Soccer Mommy, “Soccer Mommy & Friends Singles Series”
Soccer Mommy & Friends Singles Series
Soccer Mommy’s color theory is, by many accounts, one of the best albums of 2020 (so far). Sophie Allison bottled that perfect musical Twilight Zone between ’90s nostalgia and the current female-led indie rock songwriting moment we’ve been blessed with over the past five years. That end-of-winter release was a kaleidoscope of emotions, colors, and styles that couldn’t be pinned to a specific decade.
Allison’s recently launched Soccer Mommy & Friends Singles Series is a four-volume rarities collection of demos, covers, remixes, and other curios from friends in the industry. The collaborating artists (Jay Som, Beabadoobee, MGMT’s Andrew VanWyngarden, and SASAMI) for the eight-track EP are fairly wide-ranging in styles, but many fall back into the tropes of bedroom-pop auteurs like Soccer Mommy.
Jay Som starts the series off well with a Vangelis vibe for a cover of Soccer Mommy’s “lucy.” Soccer Mommy flips back the favor with the twinkling slow-burn track “I Think You’re Alright,” originally heard on Melina Duterte’s 2016 split single.
The tracks with the MGMT frontman on Vol. 3 are some of the project’s best, and see VanWyngarden adding MGMT’s typically druggy haze to the color theory single “circle the drain” as his alter ego Gentle Dom. In turn, Soccer Mommy strips back the effects on one of her favorites, MGMT’s “Indie Rokkers,” turning it into a bedroom-pop anthem instead of a drugged out psychedelic stadium-rocker. There’s also a synergy between the two demo songs from Soccer Mommy and Beabadoobee. The two artists met in London and saw an immediate kinship in their songwriting styles. It shows on Vol. 2 as both demos resembled hushed, moonlit reveries with voice and guitar dissipating into the dark silence around them.

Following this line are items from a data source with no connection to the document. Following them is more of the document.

Pathway: Amino sugar and nucleotide sugar metabolism - Nocardiopsis akebiae
KEGG pathway nake00520
Organism: Nocardiopsis akebiae (Prokaryotes > Bacteria > Actinomycetota > Nocardiopsis)
Class: Metabolism > Glycan biosynthesis and metabolism

UDP-MurNAc biosynthesis, Fru-6P => UDP-MurNAc (module M00995, complete in this genome):
1. D-Fructose 6-phosphate => D-Glucosamine 6-phosphate. L-Glutamine + D-Fructose 6-phosphate <=> L-Glutamate + D-Glucosamine 6-phosphate (R00768, EC 2.6.1.16). Catalysed by glutamine---fructose-6-phosphate transaminase (isomerizing): glmS (KGD83_04500), KGD83_06555.
2. D-Glucosamine 6-phosphate <=> alpha-D-Glucosamine 1-phosphate. alpha-D-Glucosamine 1-phosphate <=> D-Glucosamine 6-phosphate (R02060, EC 5.4.2.10). Catalysed by phosphoglucosamine mutase: KGD83_25940.
3. alpha-D-Glucosamine 1-phosphate => N-Acetyl-alpha-D-glucosamine 1-phosphate. Acetyl-CoA + alpha-D-Glucosamine 1-phosphate <=> CoA + N-Acetyl-alpha-D-glucosamine 1-phosphate (R05332, EC 2.3.1.157). Catalysed by bifunctional UDP-N-acetylglucosamine pyrophosphorylase / glucosamine-1-phosphate N-acetyltransferase: glmU (KGD83_05280).
4. N-Acetyl-alpha-D-glucosamine 1-phosphate => UDP-N-acetyl-alpha-D-glucosamine. UTP + N-Acetyl-alpha-D-glucosamine 1-phosphate <=> Diphosphate + UDP-N-acetyl-alpha-D-glucosamine (R00416, EC 2.7.7.23). Catalysed by bifunctional UDP-N-acetylglucosamine pyrophosphorylase / glucosamine-1-phosphate N-acetyltransferase: glmU.
5. UDP-N-acetyl-alpha-D-glucosamine => UDP-N-acetyl-3-(1-carboxyvinyl)-D-glucosamine. Phosphoenolpyruvate + UDP-N-acetyl-alpha-D-glucosamine <=> UDP-N-acetyl-3-(1-carboxyvinyl)-D-glucosamine + Orthophosphate (R00660, EC 2.5.1.7). Catalysed by UDP-N-acetylglucosamine 1-carboxyvinyltransferase: murA (KGD83_01965).
6. UDP-N-acetyl-3-(1-carboxyvinyl)-D-glucosamine => UDP-N-acetylmuramate. UDP-N-acetylmuramate + NAD+ <=> UDP-N-acetyl-3-(1-carboxyvinyl)-D-glucosamine + NADH + H+ (R03191, EC 1.3.1.98). Catalysed by UDP-N-acetylmuramate dehydrogenase: KGD83_26220. Alternatively: UDP-N-acetylmuramate + NADP+ <=> UDP-N-acetyl-3-(1-carboxyvinyl)-D-glucosamine + NADPH + H+ (R03192, EC 1.3.1.98). Catalysed by UDP-N-acetylmuramate dehydrogenase: KGD83_26220.

GDP-Man biosynthesis, Fru-6P => GDP-Man (module M01000, complete in this genome):
1. D-Fructose 6-phosphate <=> D-Mannose 6-phosphate. D-Mannose 6-phosphate <=> D-Fructose 6-phosphate (R00772, EC 5.3.1.8). Catalysed by mannose-6-phosphate isomerase: KGD83_17170, manA (KGD83_19960).
2. D-Mannose 6-phosphate <=> D-Mannose 1-phosphate (R01818, EC 5.4.2.8). Catalysed by phosphomannomutase: KGD83_06410, KGD83_09390; mannose-1-phosphate guanylyltransferase / phosphomannomutase: KGD83_18460.
3. D-Mannose 1-phosphate <=> GDP-mannose. GTP + D-Mannose 1-phosphate <=> Diphosphate + GDP-mannose (R00885, EC 2.7.7.13). Catalysed by mannose-1-phosphate guanylyltransferase / phosphomannomutase: KGD83_18460.

UDP-Gal biosynthesis, Gal => UDP-Gal (module M00554, complete in this genome):
1. alpha-D-Galactose => alpha-D-Galactose 1-phosphate. ATP + alpha-D-Galactose <=> ADP + alpha-D-Galactose 1-phosphate (R01092, EC 2.7.1.6). Catalysed by galactokinase: galK (KGD83_27195).
2. alpha-D-Galactose 1-phosphate <=> UDP-alpha-D-galactose. UDP-glucose + alpha-D-Galactose 1-phosphate <=> D-Glucose 1-phosphate + UDP-alpha-D-galactose (R00955, EC 2.7.7.12). Catalysed by UDPglucose--hexose-1-phosphate uridylyltransferase: galT (KGD83_27185).

UDP-Glc biosynthesis, Glc => UDP-Glc (module M00549, partly present):
1. alpha-D-Glucose => alpha-D-Glucose 6-phosphate. ATP + alpha-D-Glucose <=> ADP + alpha-D-Glucose 6-phosphate (R01786, EC 2.7.1.2). Catalysed by glucokinase: KGD83_25935, KGD83_09970, KGD83_13790. Alternatively: Polyphosphate + alpha-D-Glucose <=> Polyphosphate + alpha-D-Glucose 6-phosphate (R02189, EC 2.7.1.63). Catalysed by polyphosphate glucokinase: KGD83_18390.
2. alpha-D-Glucose 6-phosphate <=> D-Glucose 1-phosphate. Reaction R00959. No gene of this genome is placed on this step.
3. D-Glucose 1-phosphate <=> UDP-glucose. UTP + D-Glucose 1-phosphate <=> Diphosphate + UDP-glucose (R00289, EC 2.7.7.9). Catalysed by UTP--glucose-1-phosphate uridylyltransferase: galU (KGD83_04820).

Further reactions:
  1,6-Anhydro-N-acetyl-beta-muramate => N-Acetylmuramic acid 6-phosphate. ATP + 1,6-Anhydro-N-acetyl-beta-muramate + H2O <=> ADP + N-Acetylmuramic acid 6-phosphate (R12755, EC 2.7.1.170). Catalysed by anhydro-N-acetylmuramic acid kinase: KGD83_17005.
  UDP-glucose => UDP-glucuronate. UDP-glucose + H2O + 2 NAD+ <=> UDP-glucuronate + 2 NADH + 2 H+ (R00286, EC 1.1.1.22). Catalysed by UDPglucose 6-dehydrogenase: KGD83_05820.
  UDP-glucose <=> UDP-alpha-D-galactose (R00291, EC 5.1.3.2). Catalysed by UDP-glucose 4-epimerase: galE (KGD83_25905), galE (KGD83_27190), KGD83_28060, KGD83_03230, galE (KGD83_05195).
  UDP-N-acetyl-alpha-D-glucosamine <=> UDP-N-acetyl-D-mannosamine (R00420, EC 5.1.3.14). Catalysed by UDP-N-acetylglucosamine 2-epimerase (non-hydrolysing): wecB (KGD83_05955).
  Chitin => N-Acetyl-D-glucosamine. Chitin + H2O <=> N-Acetyl-D-glucosamine + Chitin (R01206, EC 3.2.1.14). Catalysed by chitinase: KGD83_21930, KGD83_24015, KGD83_24020, KGD83_06360.
  N-Acetyl-D-glucosamine 6-phosphate => D-Glucosamine 6-phosphate. N-Acetyl-D-glucosamine 6-phosphate + H2O <=> D-Glucosamine 6-phosphate + Acetate (R02059, EC 3.5.1.25). Catalysed by N-acetylglucosamine-6-phosphate deacetylase: nagA (KGD83_06640).
  N-Acetyl-D-glucosamine => N-Acetyl-D-glucosamine 6-phosphate. Protein N(pi)-phospho-L-histidine + N-Acetyl-D-glucosamine <=> Protein histidine + N-Acetyl-D-glucosamine 6-phosphate (R05199, EC 2.7.1.193). Catalysed by sugar PTS system EIIA component: KGD83_06565; N-acetylglucosamine PTS system EIICBA or EIICB component: KGD83_06545.
  Chitin => Chitobiose. Chitin + H2O <=> Chitobiose + Chitin (R02334, EC 3.2.1.14). Catalysed by chitinase: KGD83_21930, KGD83_24015, KGD83_24020, KGD83_06360.
  Chitobiose => N-Acetyl-D-glucosamine. Chitobiose + H2O <=> 2 N-Acetyl-D-glucosamine (R00022, EC 3.2.1.52). Catalysed by beta-N-acetylhexosaminidase: KGD83_22425, KGD83_06570; hexosaminidase: KGD83_22730, KGD83_13775.
  N-Acetylmuramic acid 6-phosphate <=> N-Acetyl-D-glucosamine 6-phosphate. (R)-Lactate + N-Acetyl-D-glucosamine 6-phosphate <=> N-Acetylmuramic acid 6-phosphate + H2O (R08555, EC 4.2.1.126). Catalysed by N-acetylmuramic acid 6-phosphate etherase: KGD83_23410.
  N-Acetylmuramate => N-Acetylmuramic acid 6-phosphate. N-Acetylmuramate + Protein N(pi)-phospho-L-histidine <=> N-Acetylmuramic acid 6-phosphate + Protein histidine (R08559, EC 2.7.1.192). Catalysed by sugar PTS system EIIA component: KGD83_06565.
  alpha-D-Glucose 6-phosphate <=> beta-D-Fructose 6-phosphate (R02740, EC 5.3.1.9). Catalysed by glucose-6-phosphate isomerase: pgi (KGD83_12720).
  alpha-D-Glucose 6-phosphate <=> D-Fructose 6-phosphate (R13199, EC 5.3.1.9). Catalysed by glucose-6-phosphate isomerase: pgi.
  1,4-beta-D-Xylan => D-Xylose. D-Xylose + 1,4-beta-D-Xylan <=> 1,4-beta-D-Xylan + H2O (R01433, EC 3.2.1.37). Catalysed by xylan 1,4-beta-xylosidase: KGD83_13240.
  D-Fructose => D-Fructose 6-phosphate. ATP + D-Fructose <=> ADP + D-Fructose 6-phosphate (R00760, EC 2.7.1.4). Catalysed by fructokinase: KGD83_02140.
  D-Glucose => alpha-D-Glucose 6-phosphate. Protein N(pi)-phospho-L-histidine + D-Glucose <=> Protein histidine + alpha-D-Glucose 6-phosphate (R02738, EC 2.7.1.199). Catalysed by sugar PTS system EIIA component: KGD83_06565.

Other genes on the map:
  KGD83_05945: nucleotide sugar dehydrogenase [K13015; EC 1.1.1.136]

Modules complete in this genome:
  UDP-Gal biosynthesis, Gal => UDP-Gal (M00554)
  UDP-GlcNAc biosynthesis, prokaryotes, Fru-6P => UDP-GlcNAc (M00909)
  UDP-MurNAc biosynthesis, Fru-6P => UDP-MurNAc (M00995)
  GDP-Man biosynthesis, Fru-6P => GDP-Man (M01000)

Probably the best song in this inaugural series is Allison’s forlorn cover of The Cars’ “Drive,” which closes out the EP. It’s delivered as a slow cruise heartbreaker, and Soccer Mommy makes it her own song with only an electric guitar and her voice. SASAMI does a similar magic trick to a lesser extent on a narcotized version of System of a Down’s “Toxicity.”
Money raised from the four-volume series (digital and vinyl) is also going to Oxfam America’s coronavirus relief fund and National Bail Out. An anonymous donor recently agreed to match every dollar raised by Soccer Mommy’s series up to $5,000, which will double the impact of your purchase on Bandcamp. Let’s hope there are more volumes in the near future.